In all the vast reaches of the Central African Federation, there is no man of consequence more accessible to his white compatriots than the Prime Minister. 30O-lb. Sir Roy Welensky, onetime locomotive engineer. But despite the fact that both Welensky and his four-year-old country—a union of Northern Rhodesia, Southern Rhodesia and Nyasaland—officially subscribe to the doctrine of “racial partnership,” Welensky has remained aloof from the Africans who make up the majority of its people. “Except for his servants,” says one African leader, “Welensky has hardly spoken to an African since he ascended the political platform.”
Last week, convinced that the time had come “to meet the people and answer my critics,” Sir Roy set off on a five-day tour of “enemy territory”—the bush country of Nyasaland, whose 2,500,000 Africans (there are few whites there) are vociferously anxious to get out of the federation. At one of his early stops in southern Nyasaland, scene of bloody African riots in the days immediately preceding federation, Sir Roy wowed his audience by declaring “I am an African like yourselves. I was born here in Africa.” Said one of his audience: “We like Welensky because he is fat and looks like a chief. We do not like thin men.”

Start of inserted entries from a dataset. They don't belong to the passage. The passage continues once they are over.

Organism: Homo sapiens
Source: miEAA, miRWalk Diseases mature

microRNAs (1):
- hsa-miR-31-5p

microRNA set: Muscular Dystrophy Duchenne
microRNA set: GO0031054 pre mirna processing
Species: Mus musculus
Database: miEAA, miRWalk GO mature

microRNAs (8):
- mmu-miR-125b-5p
- mmu-miR-136-5p
- mmu-miR-181a-5p
- mmu-miR-340-5p
- mmu-miR-9-5p
- mmu-let-7a-5p
- mmu-miR-541-5p
- mmu-let-7c-5p
Compound: Imidazoleacetic acid
Species: Homo sapiens
Database: Probes & Drugs

Targets (30):
- ALDH1A1 (aldehyde dehydrogenase 1 family member A1): biochemical pActivity 4.53
- CHRM1 (cholinergic receptor muscarinic 1): biochemical pActivity 7.2
- CYP3A4 (cytochrome P450 family 3 subfamily A member 4): biochemical pActivity 4.5
- FFP: biochemical pActivity 4.32
- GABRA1 (gamma-aminobutyric acid type A receptor subunit alpha1): biochemical pActivity 6.05
- GABRA2 (gamma-aminobutyric acid type A receptor subunit alpha2): biochemical pActivity 6.05
- GABRA3 (gamma-aminobutyric acid type A receptor subunit alpha3): biochemical pActivity 6.05
- GABRA4 (gamma-aminobutyric acid type A receptor subunit alpha4): biochemical pActivity 6.05
- GABRA5 (gamma-aminobutyric acid type A receptor subunit alpha5): biochemical pActivity 6.05
- GABRA6 (gamma-aminobutyric acid type A receptor subunit alpha6): biochemical pActivity 6.05
- GABRB1 (gamma-aminobutyric acid type A receptor subunit beta1): biochemical pActivity 6.05
- GABRB2 (gamma-aminobutyric acid type A receptor subunit beta2): biochemical pActivity 6.05
- GABRB3 (gamma-aminobutyric acid type A receptor subunit beta3): biochemical pActivity 6.05
- GABRD (gamma-aminobutyric acid type A receptor subunit delta): biochemical pActivity 6.05
- GABRE (gamma-aminobutyric acid type A receptor subunit epsilon): biochemical pActivity 6.05
- GABRG1 (gamma-aminobutyric acid type A receptor subunit gamma1): biochemical pActivity 6.05
- GABRG2 (gamma-aminobutyric acid type A receptor subunit gamma2): biochemical pActivity 6.05
- GABRG3 (gamma-aminobutyric acid type A receptor subunit gamma3): biochemical pActivity 6.05
- GABRP (gamma-aminobutyric acid type A receptor subunit pi): biochemical pActivity 6.05
- GABRQ (gamma-aminobutyric acid type A receptor subunit theta): biochemical pActivity 6.05
- GABRR1 (gamma-aminobutyric acid type A receptor subunit rho1): cellular pActivity 5.07
- GABRR2 (gamma-aminobutyric acid type A receptor subunit rho2): cellular pActivity 5.52
- GABRR3 (gamma-aminobutyric acid type A receptor subunit rho3): biochemical pActivity 6.82
- KDM4E (lysine demethylase 4E): biochemical pActivity 4.85
- MAPT (microtubule associated protein tau): biochemical pActivity 4.43
- NFKB1 (nuclear factor kappa B subunit 1): biochemical pActivity 6.4
- NFO: biochemical pActivity 4.3
- PMP22 (peripheral myelin protein 22): biochemical pActivity 4.02
- SLC6A11 (solute carrier family 6 member 11): cellular pActivity 4.76
- TSHR (thyroid stimulating hormone receptor): biochemical pActivity 4.4
Neoplasm of the parathyroid gland
Homo sapiens, Human Phenotype Ontology gene annotations

A tumor (abnormal growth of tissue) of the parathyroid gland.

Identifier: HP:0100733
Synonyms: Parathyroid neoplasia
Parent terms: is a Abnormal parathyroid morphology; is a Neoplasm of the endocrine system
Child terms with annotated genes: Parathyroid adenoma (17); Parathyroid carcinoma (5)

Genes with this phenotype in their diseases (2):
- IDH1 (isocitrate dehydrogenase (NADP(+)) 1): Maffucci syndrome (ORPHA:163634, occasional)
- IDH2 (isocitrate dehydrogenase (NADP(+)) 2): Maffucci syndrome (ORPHA:163634, occasional)

Further genes annotated to more specific terms (16):
- IFNG (interferon gamma)
- CLCNKB (chloride voltage-gated channel Kb)
- TSC1 (TSC complex subunit 1)
- NF1 (neurofibromin 1)
- ZFX (zinc finger protein X-linked)
- GCM2 (GCM transcription factor 2)
- CDKN2B (cyclin dependent kinase inhibitor 2B)
- CDKN1B (cyclin dependent kinase inhibitor 1B)
- PRDM10 (PR/SET domain 10)
- CDC73 (cell division cycle 73)
- RET (ret proto-oncogene)
- SLC12A3 (solute carrier family 12 member 3)
- MEN1 (menin 1)
- FLCN (folliculin)
- CASR (calcium sensing receptor)
- TSC2 (TSC complex subunit 2)
# SMAD2 (SMAD family member 2) (part 6 of 7)

Organism: Homo sapiens
Source: GTRD 20.06
Method: at least one ChIP-seq meta-cluster of the factor in the promoter, -1000 to +100 bp from the transcription start site

Bound genes, continued:
PDSS2 PDX1 PDXDC1 PDXDC2P PDXDC2P-NPIPB14P PDXK PDXP PDXP-DT PDYN-AS1 PDZD11 PDZD2 PDZD7 PDZD8 PDZK1 PDZRN3 PDZRN4 PEA15 PEAK1 PEAK3 PEAR1 PEBP1 PEBP4 PEBP4-AS1 PECR PEDS1
PEDS1-UBE2V1 PEF1 PEG10 PELI1 PELI2 PELI3 PELO PELO-AS1 PELP1 PELP1-DT PEMT PEPD PER1 PER2 PER3 PERM1 PERP PES1 PET100 PET117 PEX1 PEX10 PEX11A PEX11B PEX11G
PEX12 PEX13 PEX14 PEX16 PEX19 PEX2 PEX26 PEX3 PEX39 PEX5 PEX5L PEX6 PEX7 PFAS PFDN1 PFDN2 PFDN4 PFDN4P3 PFDN5 PFDN6 PFKFB2 PFKFB3 PFKFB3-AS1 PFKFB4 PFKL
PFKM PFKP PFN1 PFN2 PFN3 PFN4 PGAM1 PGAM1P5 PGAM5 PGAP1 PGAP2 PGAP3 PGAP4 PGAP6 PGBD1 PGBD2 PGBD4 PGBD5 PGC PGCKA1 PGD PGF PGGHG PGGT1B PGK1
PGLS PGLS-DT PGLYRP2 PGM1 PGM2 PGM2L1 PGM3 PGP PGPEP1 PGPEP1L PGR PGRMC1 PGRMC2 PGS1 PHACTR1 PHACTR2 PHACTR4 PHAF1 PHAX PHB1 PHB2 PHC1 PHC2 PHC3 PHETA1
PHETA2 PHF1 PHF10 PHF11 PHF12 PHF13 PHF14 PHF19 PHF2 PHF20 PHF20L1 PHF21A PHF21B PHF23 PHF3 PHF5A PHF5AP4 PHF6 PHF7 PHF8 PHGDH PHIP PHKA1 PHKA2 PHKB
PHKG2 PHLDA1 PHLDA2 PHLDA3 PHLDB1 PHLDB2 PHLDB3 PHLPP1 PHLPP2 PHOSPHO1 PHOSPHO2 PHOX2A PHOX2B PHOX2B-AS1 PHPT1 PHRF1 PHTF1 PHTF2 PHYH PHYHD1 PHYHIP PHYHIPL PHYKPL PI4K2A PI4K2B
PI4KA PI4KAP1 PI4KB PIANP PIAS1 PIAS2 PIAS3 PIAS4 PIBF1 PICALM PICART1 PICK1 PIDD1 PIERCE1 PIERCE2 PIEZO1 PIEZO2 PIF1 PIGA PIGB PIGBOS1 PIGC PIGF PIGG PIGH
PIGK PIGL PIGM PIGN PIGO PIGO-AS1 PIGP PIGQ PIGS PIGT PIGU PIGV PIGW PIGX PIGZ PIH1D1 PIH1D2 PIK3AP1 PIK3C2A PIK3C2B PIK3C3 PIK3CA PIK3CA-DT PIK3CB PIK3CD
PIK3CD-AS2 PIK3IP1 PIK3R1 PIK3R3 PIK3R4 PIK3R5 PIK3R5-DT PIKFYVE PIM1 PIM2 PIM3 PIMREG PIN1 PIN1-DT PIN4 PINK1 PINLYP PINX1 PIP PIP4K2A PIP4K2B PIP4K2C PIP4P1 PIP4P2 PIP5K1A
PIP5K1B PIP5KL1 PIPOX PIR PIRAT1 PISD PITHD1 PITPNA PITPNA-AS1 PITPNB PITPNC1 PITPNM1 PITPNM2 PITRM1 PITX1 PITX1-AS1 PITX2 PITX3 PIWIL4 PIWIL4-AS1 PJA1 PJA2 PJVK PKD1 PKD1L2
PKD1P6 PKD2 PKD2L2 PKDCC PKHD1L1 PKIA PKIB PKIG PKM PKMYT1 PKN1 PKN2 PKN3 PKNOX1 PKNOX2 PKNOX2-AS1 PKNOX2-DT PKP1 PKP2 PKP3 PKP4 PKP4-AS1 PLA2G12A PLA2G15 PLA2G4A
PLA2G4B PLA2G4C PLA2G4E-AS1 PLA2G4F PLA2G6 PLA2G7 PLA2R1 PLAA PLAAT1 PLAAT3 PLAAT5 PLAC8 PLAC9 PLAC9P1 PLAG1 PLAGL1 PLAGL2 PLAT PLAU PLAUR PLBD1 PLBD1-AS1 PLBD2 PLCB2 PLCB3
PLCB4 PLCD1 PLCD3 PLCD4 PLCE1-AS2 PLCG1 PLCG1-AS1 PLCH1 PLCL1 PLCL2 PLCXD1 PLCXD2 PLD1 PLD2 PLD3 PLD5 PLD6 PLEC PLEK2 PLEKHA1 PLEKHA2 PLEKHA3 PLEKHA4 PLEKHA5 PLEKHA6
PLEKHA7 PLEKHA8 PLEKHA8P1 PLEKHB1 PLEKHB2 PLEKHF1 PLEKHF2 PLEKHG2 PLEKHG3 PLEKHG4 PLEKHG4B PLEKHG5 PLEKHH1 PLEKHH2 PLEKHH3 PLEKHJ1 PLEKHM1 PLEKHM1P1 PLEKHM2 PLEKHM3 PLEKHN1 PLEKHO1 PLEKHO2 PLGRKT PLIN2
PLIN3 PLIN5 PLK1 PLK2 PLK3 PLK4 PLK5 PLLP PLOD1 PLOD2 PLOD3 PLP2 PLPBP PLPP1 PLPP2 PLPP3 PLPP4 PLPP5 PLPP6 PLPPR1 PLPPR2 PLPPR3 PLPPR5 PLRG1 PLS1
PLS3 PLSCR1 PLSCR2 PLSCR3 PLSCR4 PLSCR4P1 PLTP PLXDC1 PLXDC2 PLXNA2 PLXNA4 PLXNB1 PLXNB2 PLXNB3 PLXNC1 PLXND1 PM20D1 PM20D2 PMAIP1 PMCH PMEL PMEPA1 PMF1 PMF1-BGLAP PML
PMM1 PMP22 PMPCA PMPCB PMS1 PMS2 PMS2CL PMS2P3 PMS2P4 PMVK PNCK PNISR PNKD PNKP PNLDC1 PNMA1 PNMA2 PNMA8A PNMA8C PNMT PNN PNO1 PNP PNPLA1 PNPLA2
PNPLA3 PNPLA4 PNPLA5 PNPLA6 PNPLA7 PNPLA8 PNPO PNPT1 PNRC1 PNRC1-DT PNRC2 POC1A POC1B-GALNT4 POC5 PODNL1 PODXL PODXL2 POF1B POFUT1 POFUT2 POFUT3 POFUT4 POGK POGLUT1 POGLUT2
POGLUT3 POGZ POLA1 POLA2 POLB POLD1 POLD2 POLD3 POLD4 POLDIP2 POLDIP3 POLE POLE2 POLE3 POLE4 POLG POLG-DT POLG2 POLH POLI POLK POLL POLM POLN POLQ
POLR1A POLR1B POLR1C POLR1E POLR1F POLR1G POLR1H POLR1HASP POLR2B POLR2C POLR2D POLR2E POLR2F POLR2F-AS1 POLR2G POLR2H POLR2I POLR2J POLR2J3-UPK3BL2 POLR2J4 POLR2K POLR2L POLR2M POLR3A POLR3B
POLR3C POLR3D POLR3E POLR3F POLR3G POLR3GL POLR3H POLR3K POLRMT POM121 POM121C POM121L2 POMC POMGNT1 POMGNT2 POMK POMP POMT1 POMT2 POMZP3 PON1 PON2 PON3 POP1 POP4
POP5 POP7 POPDC1 POPDC1-AS1 POPDC3 POR PORCN PORCN-DT POT1 POU2AF1 POU2AF3 POU2F1 POU2F2 POU2F3 POU3F1 POU3F2 POU3F3 POU4F1 POU4F3 POU6F1 POU6F2 PPA1 PPA2 PPAN PPAN-P2RY11
PPARD PPARG PPARGC1A PPARGC1B PPAT PPCDC PPCS PPDPF PPEF1 PPFIA1 PPFIA2-AS2 PPFIA3 PPFIA4 PPFIBP1 PPFIBP2 PPHLN1 PPIA PPIAP46 PPIB PPIC PPID PPIE PPIEL PPIF PPIG
PPIH PPIL1 PPIL2 PPIL3 PPIL4 PPIL6 PPIP5K2 PPL PPM1A PPM1B PPM1D PPM1E PPM1F PPM1G PPM1H PPM1J PPM1K PPM1K-DT PPM1L PPM1M PPM1N PPME1 PPOX PPP1CA PPP1CB
PPP1CC PPP1R10 PPP1R11 PPP1R12A PPP1R12A-AS1 PPP1R12B PPP1R12C PPP1R13B PPP1R13B-DT PPP1R13L PPP1R14A PPP1R14B PPP1R14B-AS1 PPP1R14C PPP1R15A PPP1R15B PPP1R16A PPP1R16B PPP1R17 PPP1R18 PPP1R1B PPP1R2 PPP1R21 PPP1R26 PPP1R26-AS1
PPP1R27 PPP1R35 PPP1R35-AS1 PPP1R36 PPP1R37 PPP1R3B PPP1R3C PPP1R3D PPP1R3E PPP1R3F PPP1R42 PPP1R7 PPP1R8 PPP1R9A PPP1R9B PPP2CA PPP2CB PPP2R1A PPP2R1B PPP2R2A PPP2R2B PPP2R2C PPP2R2D PPP2R3A PPP2R3B
PPP2R3C PPP2R5A PPP2R5B PPP2R5C PPP2R5CP PPP2R5D PPP2R5E PPP3CA PPP3CA-DT PPP3CB PPP3CB-AS1 PPP3CC PPP3R1 PPP4C PPP4R1 PPP4R2 PPP4R3A PPP4R3B PPP4R3B-DT PPP4R4 PPP5C PPP5D1P PPP6C PPP6R1 PPP6R2
PPP6R3 PPRC1 PPT1 PPT2 PPT2-EGFL8 PPTC7 PPWD1 PQBP1 PRAC2 PRADC1 PRAF2 PRAG1 PRAME PRAME-AS PRANCR PRC1 PRCC PRCP PRDM1 PRDM10 PRDM10-DT PRDM11 PRDM12 PRDM14 PRDM15
PRDM16 PRDM16-DT PRDM2 PRDM4 PRDM5 PRDM6 PRDM6-AS1 PRDM8 PRDM8-AS1 PRDM9 PRDX1 PRDX2 PRDX3 PRDX4 PRDX5 PRDX6 PREB PRECSIT PRELID1 PRELID2 PRELID3A PRELID3B PRELID3BP5 PREP PREPL
PREX1 PREX2 PRH1 PRH1-PRR4 PRICKLE1 PRICKLE2 PRICKLE3 PRIM1 PRIM2 PRIMA1 PRIMPOL PRKAA1 PRKAA2 PRKAB1 PRKAB1-AS1 PRKAB2 PRKACA PRKACB PRKAG1 PRKAG2 PRKAG2-AS2 PRKAR1A PRKAR1B PRKAR2A PRKAR2A-AS1
PRKAR2B PRKCA PRKCB PRKCD PRKCE PRKCG PRKCH PRKCI PRKCQ PRKCQ-AS1 PRKCSH PRKCZ PRKCZ-DT PRKD1 PRKD2 PRKD3 PRKD3-DT PRKDC PRKG1 PRKG1-AS1 PRKG2 PRKN PRKRA PRKRIP1 PRKY
PRLHR PRLR PRMT1 PRMT2 PRMT2IP PRMT3 PRMT5 PRMT5-DT PRMT6 PRMT7 PRMT9 PRNP PRO1804 PROB1 PROCA1 PROCR PROK2 PROKR1 PROM1 PROM2 PRORP PRORSD1P PROS1 PROSER1 PROSER2
PROSER2-AS1 PROSER3 PROX1 PROX1-AS1 PROZ PRP4K PRPF18 PRPF19 PRPF3 PRPF31 PRPF38A PRPF38B PRPF39 PRPF39-DT PRPF4 PRPF40A PRPF40B PRPF6 PRPF8 PRPH PRPS1 PRPS2 PRPSAP1 PRPSAP2 PRR11
PRR12 PRR13 PRR14 PRR14L PRR15 PRR15L PRR16 PRR18 PRR19 PRR29 PRR3 PRR36 PRR4 PRR5 PRR5-ARHGAP8 PRR5L PRR7 PRRC1 PRRC2A PRRC2B PRRC2C PRRG1 PRRG2 PRRG4 PRRT1
PRRT1B PRRT2 PRRT3 PRRT3-AS1 PRRT4 PRSS1 PRSS12 PRSS16 PRSS2 PRSS22 PRSS23 PRSS27 PRSS30P PRSS35 PRSS3P1 PRSS51 PRSS56 PRSS8 PRTFDC1 PRTG PRTN3 PRUNE1 PRUNE2 PRXL2A PRXL2B
PRXL2C PSAP PSAT1 PSCA PSD2 PSD2-AS1 PSD3 PSD4 PSEN1 PSEN2 PSENEN PSIP1 PSKH1 PSKH2 PSMA1 PSMA2 PSMA3 PSMA3-AS1 PSMA4 PSMA5 PSMA6 PSMA7 PSMB1 PSMB10 PSMB3
PSMB4 PSMB5 PSMB6 PSMB7 PSMB8 PSMB8-AS1 PSMB9 PSMC1 PSMC2 PSMC3 PSMC3IP PSMC4 PSMC5 PSMC6 PSMD1 PSMD10 PSMD11 PSMD12 PSMD13 PSMD14 PSMD14-DT PSMD2 PSMD3 PSMD4 PSMD5
PSMD6 PSMD7 PSMD7-DT PSMD8 PSMD9 PSME1 PSME2 PSME3 PSME3IP1 PSME4 PSMF1 PSMG1 PSMG2 PSMG3 PSMG3-AS1 PSMG4 PSPC1 PSPH PSRC1 PSTK PSTPIP2 PTAR1 PTBP1 PTBP2 PTBP3
PTCD1 PTCD2 PTCD3 PTCH1 PTCH2 PTCHD1 PTDSS1 PTDSS2 PTEN PTENP1 PTENP1-AS PTER PTF1A PTGDR PTGDS PTGER1 PTGER2 PTGER3 PTGER4 PTGES PTGES2 PTGES2-DT PTGES3 PTGES3L PTGES3L-AARSD1
PTGFR PTGFRN PTGIS PTGR1 PTGR2 PTGR3 PTGS1 PTGS2 PTH1R PTH2R PTHLH PTK2 PTK2B PTK6 PTK7 PTMA PTMS PTOV1 PTOV1-AS1 PTP4A1 PTP4A2 PTP4A3 PTPA PTPDC1 PTPMT1
PTPN1 PTPN11 PTPN12 PTPN13 PTPN14 PTPN18 PTPN2 PTPN21 PTPN23 PTPN23-DT PTPN3 PTPN4 PTPN5 PTPN6 PTPN9 PTPRA PTPRB PTPRD PTPRD-AS1 PTPRD-DT PTPRE PTPRF PTPRG PTPRG-AS1 PTPRJ
PTPRK PTPRM PTPRN PTPRO PTPRR PTPRS PTPRT-DT PTPRU PTPRZ1 PTRH1 PTRH2 PTRHD1 PTS PTTG1 PTTG1IP PUDP PUF60 PUM1 PUM2 PUM3 PURA PURB PURG PURPL PUS1
PUS10 PUS3 PUS7 PUS7L PUSL1 PVALB PVR PVT1 PWP1 PWWP2A PWWP2B PWWP3A PWWP3B PXDC1 PXDN PXDNL PXK PXMP2 PXMP4 PXN PXN-AS1 PXT1 PXYLP1 PYCR1 PYCR2
PYCR3 PYGB PYGL PYGO1 PYGO2 PYM1 PYROXD1 PYROXD2 PYURF QARS1 QDPR QKI QNG1 QPCT QPCTL QPRT QRFPR QRICH1 QRSL1 QSER1 QSOX1 QSOX2 QTGAL QTMAN QTRT1
QTRT2 R3HCC1 R3HCC1L R3HDM1 R3HDM2 R3HDM2-DT R3HDM4 R3HDML-AS1 RAB10 RAB11A RAB11B RAB11B-AS1 RAB11FIP1 RAB11FIP2 RAB11FIP3 RAB11FIP4 RAB11FIP5 RAB12 RAB14 RAB15 RAB17 RAB17-DT RAB18 RAB19 RAB1A
RAB1B RAB20 RAB21 RAB22A RAB23 RAB24 RAB25 RAB26 RAB27A RAB27B RAB28 RAB29 RAB2A RAB2B RAB30 RAB30-DT RAB31 RAB32 RAB33B RAB33B-AS1 RAB34 RAB35 RAB35-AS1 RAB36 RAB37
RAB38 RAB39A RAB39B RAB3A RAB3B RAB3C RAB3D RAB3GAP1 RAB3GAP2 RAB3IL1 RAB3IP RAB3IP-DT RAB40A RAB40B RAB40C RAB43 RAB4A RAB4A-AS1 RAB4B RAB5A RAB5B RAB5C RAB5IF RAB6A RAB6B
RAB6C-AS1 RAB6D RAB7A RAB8A RAB8B RAB9A RAB9B RABAC1 RABEP1 RABEP2 RABEPK RABGAP1 RABGAP1L RABGAP1L-AS1 RABGAP1L-DT RABGEF1 RABGGTA RABGGTB RABIF RABL2A RABL2B RABL3 RABL6 RAC1 RAC2
RAC3 RACGAP1 RACK1 RAD1 RAD17 RAD18 RAD21 RAD21-AS1 RAD21L1 RAD23A RAD23B RAD50 RAD51 RAD51-AS1 RAD51AP1 RAD51AP2 RAD51B RAD51C RAD51D RAD52 RAD54B RAD54L RAD9A RAD9B RADIL
RADX RAE1 RAET1E RAET1G RAET1K RAF1 RAG1 RAI1 RAI14 RAI2 RALA RALB RALBP1 RALGAPA1 RALGAPA2 RALGAPB RALGDS RALGPS1 RALGPS2 RALY RALYL RAMAC RAMP2 RAMP2-AS1 RAN
RANBP1 RANBP10 RANBP17 RANBP2 RANBP3 RANBP3-DT RANBP3L RANBP6 RANBP9 RANGAP1 RANGRF RAP1A RAP1B RAP1GAP RAP1GAP2 RAP1GAP2-AS1 RAP1GDS1 RAP2A RAP2B RAP2C RAP2C-AS1 RAPGEF1 RAPGEF2 RAPGEF3 RAPGEF5
Organism: Danio rerio
Source: FishEnrichr library Phenotype GeneRIF Predicted zscore
Set type: genes predicted for the term from their co-expression with genes already linked to it

Genes (84):
erbb2, gli2b, cdx4, myf5, sae1, fbn3, flncb, lft1, adgra2, mdka, fbl, prickle1a, nog1, lamb1a, itga5, gpc4, myh10, snai1a, hspb1, vclb, gli2a, cdh2, krt8, ptch2, alcamb,
ybx1, elavl1a, fzd7b, arf1, vangl2, fgf3, gspt1l, qkia, tcf3a, wnt3a, fn1a, lama5, col12a1b, yap1, akt2, hes3, pkd2, snai1b, wnt5b, gli1, mmp14b, bms1, pard6gb, hoxb1a, akap12b,
lbx2, nkx2.7, pdgfrb, hmcn2, ephb4a, igf2bp1, angptl2b, crabp2b, fgfr1a, irx7, ror2, gsc, tfap2c, col18a1a, nucleolin, pes1, sfrp1a, dvl2, lama1, cyp2aa9, actl6a, prdm1a, smarca4a, plod1a, fzd7a,
sec31a, cers2b, frem1b, dcbld2, greb1, wls, smo, efnb2b, cemip2

Gene set: anterior lateral line
microRNA: hsa-miR-3934-3p
Species: Homo sapiens
Database: DIANA-TarBase v9

Targets supported by HITS-CLIP (9):
HSP90B1, CCNF, NOTCH2, EPC2, NREP, MED6, NPC2, GANAB, SLC25A1
# guanine deaminase activity

Organism: Rattus norvegicus
Source: Gene Ontology annotations
Aspect: molecular function
Evidence codes: IBA biological aspect of ancestor; IDA direct assay; IEA electronic annotation; ISO sequence orthology; ISS sequence or structural similarity

Catalysis of the reaction: guanine + H2O + H+ = xanthine + NH4+.

Genes annotated directly (1):
- Gda (guanine deaminase): enables, IDA PMID:11784697; IEA; ISS; IBA; 1 more

Identifier: GO:0008892
Parent terms: is a hydrolase activity, acting on carbon-nitrogen (but not peptide) bonds, in cyclic amidines; is a deaminase activity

But at Nkata Bay the notables of the Thonga tribe coldly boycotted the Prime Minister’s indaba (powwow). And at Mzimba, headquarters of 170,000 warlike Angonis, the sound of jungle drums rolled down from Mzimba’s leopard-haunted mountains, as Mmbelwa II, paramount chief of the Angoni, said: “Your Honor, Nyasaland belongs to the Africans, not to you and your white men.”